Tomorrow is Memorial Day.

It is the unofficial start of summer, the culmination of a three day weekend that usually features picnics where people overindulge in barbecued food and beer, parades and fireworks.

But that is NOT what Memorial Day is all about.

Memorial Day was set aside to honor the brave men and women who served our country in the armed forces to preserve our freedom...and never made it home.

Freedom is not free.

Our service men and women in many cases paid the cost of freedom with their blood, sometimes making the supreme sacrifice: their lives for our country.

We take those freedoms for granted on a daily basis.

Some people, when they have run-ins with the law, claim that they now know what it is to live within a "police state," when it is patently clear that they know no such thing. A "police state" would never allow them to speak publicly in that manner.

Among some people, it has been fashionable for a very long time to mock patriotism and the armed forces, conveniently forgetting that it was the armed forces that have protected their very right to disagree, that men and women died for that right.

While it is true that no system of government is perfect, and for all of its flaws, ours is still the best that the world has to offer.

I do not seek to debate the righteousness of some of the wars our government has engaged in, although it is our right to do so.

I will state that the one constant factor has been that our brave men and women in the armed forces have served our country when called upon to do so, and have shed their blood on foreign soil, some dying far away from their homes and loved ones.

Memorial Day has a certain pathos for me.
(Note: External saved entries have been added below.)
# Arginine and proline metabolism - Legionella pneumophila Paris (serogroup 1)
KEGG pathway lpp00330
Organism: Legionella pneumophila Paris (serogroup 1) (Prokaryotes > Bacteria > other Gammaproteobacteria > Legionella)
Class: Metabolism > Amino acid metabolism

Proline biosynthesis, glutamate => proline (module M00015, complete in this genome)
1. L-Glutamate => L-Glutamyl 5-phosphate. ATP + L-Glutamate <=> ADP + L-Glutamyl 5-phosphate (R00239, EC 2.7.2.11). Catalysed by glutamate 5-kinase: proB (lpp1575).
2. L-Glutamyl 5-phosphate => L-Glutamate 5-semialdehyde. L-Glutamate 5-semialdehyde + Orthophosphate + NADP+ <=> L-Glutamyl 5-phosphate + NADPH + H+ (R03313, EC 1.2.1.41). Catalysed by glutamate-5-semialdehyde dehydrogenase: proA (lpp1574).
3. L-Glutamate 5-semialdehyde <=> (S)-1-Pyrroline-5-carboxylate. L-Glutamate 5-semialdehyde <=> (S)-1-Pyrroline-5-carboxylate + H2O (R03314). Non-enzymatic.
4. (S)-1-Pyrroline-5-carboxylate <=> L-Proline. L-Proline + NADP+ <=> (S)-1-Pyrroline-5-carboxylate + NADPH + H+ (R01251, EC 1.5.1.2). Catalysed by pyrroline-5-carboxylate reductase: proC (lpp1997).

Proline degradation, proline => glutamate (module M00970, complete in this genome)
1. L-Proline => (S)-1-Pyrroline-5-carboxylate. L-Proline + Quinone <=> (S)-1-Pyrroline-5-carboxylate + Hydroquinone (R01253, EC 1.5.5.2). Catalysed by RHH-type transcriptional regulator, proline utilization regulon repressor / proline dehydrogenase / delta 1-pyrroline-5-carboxylate dehydrogenase: putA (lpp1661).
2. (S)-1-Pyrroline-5-carboxylate <=> L-Glutamate 5-semialdehyde. L-Glutamate 5-semialdehyde <=> (S)-1-Pyrroline-5-carboxylate + H2O (R03314). Non-enzymatic.
3. L-Glutamate 5-semialdehyde => L-Glutamate. L-Glutamate 5-semialdehyde + NADP+ + H2O <=> L-Glutamate + NADPH + H+ (R13148, EC 1.2.1.88). Catalysed by RHH-type transcriptional regulator, proline utilization regulon repressor / proline dehydrogenase / delta 1-pyrroline-5-carboxylate dehydrogenase: putA.

Arginine succinyltransferase pathway, arginine => glutamate (module M00879, partly present)
1. L-Arginine => N2-Succinyl-L-arginine. Succinyl-CoA + L-Arginine <=> CoA + N2-Succinyl-L-arginine (R00832, EC 2.3.1.109). Catalysed by arginine N-succinyltransferase: astA (lpp1671).
2. N2-Succinyl-L-arginine => N2-Succinyl-L-ornithine. N2-Succinyl-L-arginine + 2 H2O <=> N2-Succinyl-L-ornithine + CO2 + 2 Ammonia (R04189, EC 3.5.3.23). Catalysed by succinylarginine dihydrolase: astB (lpp1673).
3. N2-Succinyl-L-ornithine => N-Succinyl-L-glutamate 5-semialdehyde. Reaction R04217. No gene of this genome is placed on this step.
4. N-Succinyl-L-glutamate 5-semialdehyde => N-Succinyl-L-glutamate. N-Succinyl-L-glutamate 5-semialdehyde + NAD+ + H2O <=> N-Succinyl-L-glutamate + NADH + H+ (R05049, EC 1.2.1.71). Catalysed by succinylglutamic semialdehyde dehydrogenase: astD (lpp1672).
5. N-Succinyl-L-glutamate => L-Glutamate. Reaction R00411. No gene of this genome is placed on this step.

Further reactions
* L-Arginine => Agmatine. L-Arginine <=> Agmatine + CO2 (R00566, EC 4.1.1.19). Catalysed by arginine decarboxylase: speA (lpp0006).
* (S)-1-Pyrroline-5-carboxylate <=> L-Proline. L-Proline + NAD+ <=> (S)-1-Pyrroline-5-carboxylate + NADH + H+ (R01248, EC 1.5.1.2). Catalysed by pyrroline-5-carboxylate reductase: proC.
* 4-Guanidinobutanamide => 4-Guanidinobutanoate. 4-Guanidinobutanamide + H2O <=> 4-Guanidinobutanoate + Ammonia (R03180, EC 3.5.1.4). Catalysed by amidase: lpp2304, lpp2910.
* Agmatine => N-Carbamoylputrescine. Agmatine + H2O <=> N-Carbamoylputrescine + Ammonia (R01416, EC 3.5.3.12). Catalysed by agmatine deiminase: lpp0005.
* N-Carbamoylputrescine => Putrescine. N-Carbamoylputrescine + H2O <=> Putrescine + CO2 + Ammonia (R01152, EC 3.5.1.53). Catalysed by N-carbamoylputrescine amidase: lpp0007.
* L-Glutamate 5-semialdehyde => L-Glutamate. L-Glutamate 5-semialdehyde + NAD+ + H2O <=> L-Glutamate + NADH + H+ (R00245, EC 1.2.1.88). Catalysed by RHH-type transcriptional regulator, proline utilization regulon repressor / proline dehydrogenase / delta 1-pyrroline-5-carboxylate dehydrogenase: putA.
* (S)-1-Pyrroline-5-carboxylate => L-Glutamate. (S)-1-Pyrroline-5-carboxylate + NAD+ + 2 H2O <=> L-Glutamate + NADH + H+ (R00707, EC 1.2.1.88). Catalysed by RHH-type transcriptional regulator, proline utilization regulon repressor / proline dehydrogenase / delta 1-pyrroline-5-carboxylate dehydrogenase: putA.
* L-1-Pyrroline-3-hydroxy-5-carboxylate => Hydroxyproline. Hydroxyproline + NAD+ <=> L-1-Pyrroline-3-hydroxy-5-carboxylate + NADH + H+ (R03291, EC 1.5.1.2). Catalysed by pyrroline-5-carboxylate reductase: proC.
* L-1-Pyrroline-3-hydroxy-5-carboxylate => Hydroxyproline. Hydroxyproline + NADP+ <=> L-1-Pyrroline-3-hydroxy-5-carboxylate + NADPH + H+ (R03293, EC 1.5.1.2). Catalysed by pyrroline-5-carboxylate reductase: proC.
* L-4-Hydroxyglutamate semialdehyde => L-erythro-4-Hydroxyglutamate. L-erythro-4-Hydroxyglutamate + NADH + H+ <=> L-4-Hydroxyglutamate semialdehyde + NAD+ + H2O (R05051, EC 1.2.1.88). Catalysed by RHH-type transcriptional regulator, proline utilization regulon repressor / proline dehydrogenase / delta 1-pyrroline-5-carboxylate dehydrogenase: putA.
* L-erythro-4-Hydroxyglutamate => (4R)-4-Hydroxy-2-oxoglutarate. L-erythro-4-Hydroxyglutamate + 2-Oxoglutarate <=> (4R)-4-Hydroxy-2-oxoglutarate + L-Glutamate (R05052, EC 2.6.1.1). Catalysed by aspartate aminotransferase: lpp0085, aspB (lpp2598).
* L-erythro-4-Hydroxyglutamate => (4R)-4-Hydroxy-2-oxoglutarate. D-Aspartate + (4R)-4-Hydroxy-2-oxoglutarate <=> Oxaloacetate + L-erythro-4-Hydroxyglutamate (R05053, EC 2.6.1.21). Catalysed by D-alanine transaminase: ala (lpp1467).
* L-1-Pyrroline-3-hydroxy-5-carboxylate => L-erythro-4-Hydroxyglutamate. L-1-Pyrroline-3-hydroxy-5-carboxylate + NAD+ + 2 H2O <=> L-erythro-4-Hydroxyglutamate + NADH + H+ (R04444, EC 1.2.1.88). Catalysed by RHH-type transcriptional regulator, proline utilization regulon repressor / proline dehydrogenase / delta 1-pyrroline-5-carboxylate dehydrogenase: putA.
* L-1-Pyrroline-3-hydroxy-5-carboxylate => L-erythro-4-Hydroxyglutamate. L-1-Pyrroline-3-hydroxy-5-carboxylate + NADP+ + 2 H2O <=> L-erythro-4-Hydroxyglutamate + NADPH + H+ (R04445, EC 1.2.1.88). Catalysed by RHH-type transcriptional regulator, proline utilization regulon repressor / proline dehydrogenase / delta 1-pyrroline-5-carboxylate dehydrogenase: putA.
* Peptide => L-Proline. Peptide + H2O <=> L-Proline + Peptide (R00135, EC 3.4.11.5). Catalysed by proline iminopeptidase: lpp1807.

Modules complete in this genome
* Proline biosynthesis, glutamate => proline (M00015)
* Proline degradation, proline => glutamate (M00970)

I am the son of Eastern European refugees. Most of my family came to the United States after the Second World War. Tens of millions of civilians died in that horrific war; my mother and my aunt were incarcerated at Theresienstadt concentration camp. After the war, my parents' homelands fell behind the Iron Curtain. Millions fled to the west to escape Communist rule, only to be interned in refugee camps, waiting for years to get the go-ahead to come to the United States.
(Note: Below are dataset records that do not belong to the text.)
14. oxidation of 3-alpha-iso-pravastatin to 5,6-epoxy-3-alpha-iso-pravastatin in hepatocytes, EC 1.14.13.-
   H+ + NADPH + O2 + 3-alpha-iso-pravastatin -> H2O + NADP+ + 5,6-epoxy-3-alpha-iso-pravastatin  (endoplasmic reticulum)
   Genes: CYP3A4
   Evidence: PMID 9929499, 1680649, 9804052, 11192474 Closed in the default model.

15. 56EPPVSitr
   5,6-epoxy-3-alpha-iso-pravastatin [endoplasmic reticulum] -> 5,6-epoxy-3-alpha-iso-pravastatin [cytosol] Closed in the default model.

16. efflux of 5,6-epoxy-3-alpha-iso-pravastatin into bile
   ATP [cytosol] + H2O [cytosol] + 5,6-epoxy-3-alpha-iso-pravastatin [cytosol] -> ADP [cytosol] + H+ [cytosol] + Pi [cytosol] + 5,6-epoxy-3-alpha-iso-pravastatin [extracellular]
   Genes: ABCC2 or ABCB11 or ABCG2
   Evidence: PMID 16714062, 17177112 Closed in the default model.

17. exit of 5,6-epoxy-3-alpha-iso-pravastatin into hepatic vein
   5,6-epoxy-3-alpha-iso-pravastatin [cytosol] -> 5,6-epoxy-3-alpha-iso-pravastatin [extracellular]
   Evidence: PMID 1680649, 11192473, 9804052, 16714062, 18563955 Closed in the default model.

18. exit of 5-hydroxy-fluvastatin-glucuronide into hepatic vein for excretion in urine
   5-hydroxy-fluvastatin-glucuronide [cytosol] -> 5-hydroxy-fluvastatin-glucuronide [extracellular]
   Evidence: PMID 8104114, 11368292 Closed in the default model.

19. conversion of 6-beta-carboxy simvastatin lactone to acid form, EC 3.1.1.2
   H2O + 6'-beta-carboxy-simvastatin-lactone form -> H+ + 6'-beta-carboxy-simvastatin-acid form  (cytosol)
   Genes: PON3
   Evidence: PMID 1976071, 9321523

20. efflux of 6-beta-carboxy-simvastatin-acid form into bile
   ATP [cytosol] + H2O [cytosol] + 6'-beta-carboxy-simvastatin-acid form [cytosol] -> ADP [cytosol] + H+ [cytosol] + Pi [cytosol] + 6'-beta-carboxy-simvastatin-acid form [extracellular]

21. uptake of 6-beta-hydroxy-lovastatin by hepatocytes
   6'-beta-hydroxy-lovastatin lactone form [extracellular] <-> 6'-beta-hydroxy-lovastatin lactone form [cytosol]
   Evidence: PMID 16714062, 19785645

22. conversion of lactone form of 6-beta-hydroxy-lovastatin to acid form, EC 3.1.1.2
   H2O + 6'-beta-hydroxy-lovastatin lactone form -> H+ + 6'-beta-hydroxy-lovastatin-acid form  (cytosol)
   Genes: PON3
   Evidence: PMID 7905377 Closed in the default model.

23. acid catalyzed rearrangement of 6-beta-hydroxy-lovastatin-acid form
   6'-beta-hydroxy-lovastatin-acid form -> 3'-hydroxy-iso-delta-4',5'-hydroxy acid form of lovastatin  (cytosol)
   Evidence: PMID 7905377

24. release of 3-hydroxy-iso-delta-4,5-hydroxy acid form of lovastatin into bile
   ATP [cytosol] + H2O [cytosol] + 3'-hydroxy-iso-delta-4',5'-hydroxy acid form of lovastatin [cytosol] -> ADP [cytosol] + H+ [cytosol] + Pi [cytosol] + 3'-hydroxy-iso-delta-4',5'-hydroxy acid form of lovastatin [extracellular]
   Genes: ABCB1

25. 6HLVSTACIDitr
   6'-beta-hydroxy-lovastatin-acid form [endoplasmic reticulum] <-> 6'-beta-hydroxy-lovastatin-acid form [cytosol]

26. 6HLVSTitr
   6'-beta-hydroxy-lovastatin lactone form [endoplasmic reticulum] <-> 6'-beta-hydroxy-lovastatin lactone form [cytosol]

27. conversion of 6-beta-hydroxy-methyl simvastatin lactone to acid form, EC 3.1.1.2
   H2O + 6'-beta-hydroxy-methyl-simvastatin-lactone form -> H+ + 6'-beta-hydroxy-methyl-simvastatin-acid form  (cytosol)
   Genes: PON3
   Evidence: PMID 1976071, 9321523

28. efflux of 6-beta-hydroxy-methyl-simvastatin-acid into bile
   ATP [cytosol] + H2O [cytosol] + 6'-beta-hydroxy-methyl-simvastatin-acid form [cytosol] -> ADP [cytosol] + H+ [cytosol] + Pi [cytosol] + 6'-beta-hydroxy-methyl-simvastatin-acid form [extracellular]

29. uptake of 6-exomethylene-lovastatin by hepatocytes
   6'-exomethylene-lovastatin lactone form [extracellular] <-> 6'-exomethylene-lovastatin lactone form [cytosol]
   Evidence: PMID 16714062, 19785645

30. conversion of lactone form of 6-exomethylene-lovastatin to acid form, EC 3.1.1.2
   H2O + 6'-exomethylene-lovastatin lactone form -> H+ + 6'-exomethylene-lovastatin-acid form  (cytosol)
   Genes: PON3
   Evidence: PMID 9929499, 15772423, 1929403 Closed in the default model.

31. release of 6-exomethylene-lovastatin-acid form into bile
   ATP [cytosol] + H2O [cytosol] + 6'-exomethylene-lovastatin-acid form [cytosol] -> ADP [cytosol] + H+ [cytosol] + Pi [cytosol] + 6'-exomethylene-lovastatin-acid form [extracellular]
   Genes: ABCB1

32. 6MELVACIDitr
   6'-exomethylene-lovastatin-acid form [endoplasmic reticulum] <-> 6'-exomethylene-lovastatin-acid form [cytosol]

33. 6MELVSTitr
   6'-exomethylene-lovastatin lactone form [endoplasmic reticulum] <-> 6'-exomethylene-lovastatin lactone form [cytosol]

34. exit of 6-hydroxy-fluvastatin-glucuronide into hepatic vein for excretion in urine
   6-hydroxy-fluvastatin-glucuronide [cytosol] -> 6-hydroxy-fluvastatin-glucuronide [extracellular]
   Evidence: PMID 8104114, 11368292 Closed in the default model.

35. efflux of 6-hydroxy-fluvastatin into bile for excretion into faeces
   ATP [cytosol] + H2O [cytosol] + 6-hydroxy-fluvastatin [cytosol] -> ADP [cytosol] + H+ [cytosol] + Pi [cytosol] + 6-hydroxy-fluvastatin [extracellular] Closed in the default model.

36. oxidation of 3-alpha-iso-pravastatin to 7-hydroxy-3-alpha-iso-pravastatin in hepatocytes, EC 1.14.13.-
   H+ + NADPH + O2 + 3-alpha-iso-pravastatin -> H2O + NADP+ + 7-hydroxy-3-alpha-iso-pravastatin  (endoplasmic reticulum)
   Genes: CYP3A4
   Evidence: PMID 9929499, 1680649, 9804052, 11192474 Closed in the default model.

37. 7HPVSitr
   7-hydroxy-3-alpha-iso-pravastatin [endoplasmic reticulum] -> 7-hydroxy-3-alpha-iso-pravastatin [cytosol] Closed in the default model.

38. efflux of 7-hydroxy-3-alpha-iso-pravastatin into bile
   ATP [cytosol] + H2O [cytosol] + 7-hydroxy-3-alpha-iso-pravastatin [cytosol] -> ADP [cytosol] + H+ [cytosol] + Pi [cytosol] + 7-hydroxy-3-alpha-iso-pravastatin [extracellular]
   Genes: ABCC2 or ABCB11 or ABCG2
   Evidence: PMID 16714062, 17177112 Closed in the default model.

39. exit of 7-hydroxy-3-alpha-iso-pravastatin into hepatic vein
   7-hydroxy-3-alpha-iso-pravastatin [cytosol] -> 7-hydroxy-3-alpha-iso-pravastatin [extracellular]
   Evidence: PMID 1680649, 11192473, 9804052, 16714062, 18563955 Closed in the default model.

40. uptake of allopurinol by the enterocytes
   H+ [extracellular] + allopurinol [extracellular] -> H+ [cytosol] + allopurinol [cytosol]
   Genes: SLC28A3
   Evidence: PMID 17655371 Closed in the default model.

When my relatives were finally allowed to come to the United States, they got their green cards, found jobs, became contributing members of society and became citizens.

Some of them joined the armed forces, still not speaking English properly and with foreign accents. But they loved the country of their adoption so much that they were willing to fight and die for it.

And some DID die for it.

Hence the reason for the six American flags I fly year-round on my front lawn.

Tomorrow is Memorial Day.

There will be picnics, parties, parades and fireworks. But please, spare a few moments to remember the reason behind the day. And it is not unmanly to shed a few tears when "Taps" is played.

And pray for those brave men and women who never made it home.

Because freedom isn't free.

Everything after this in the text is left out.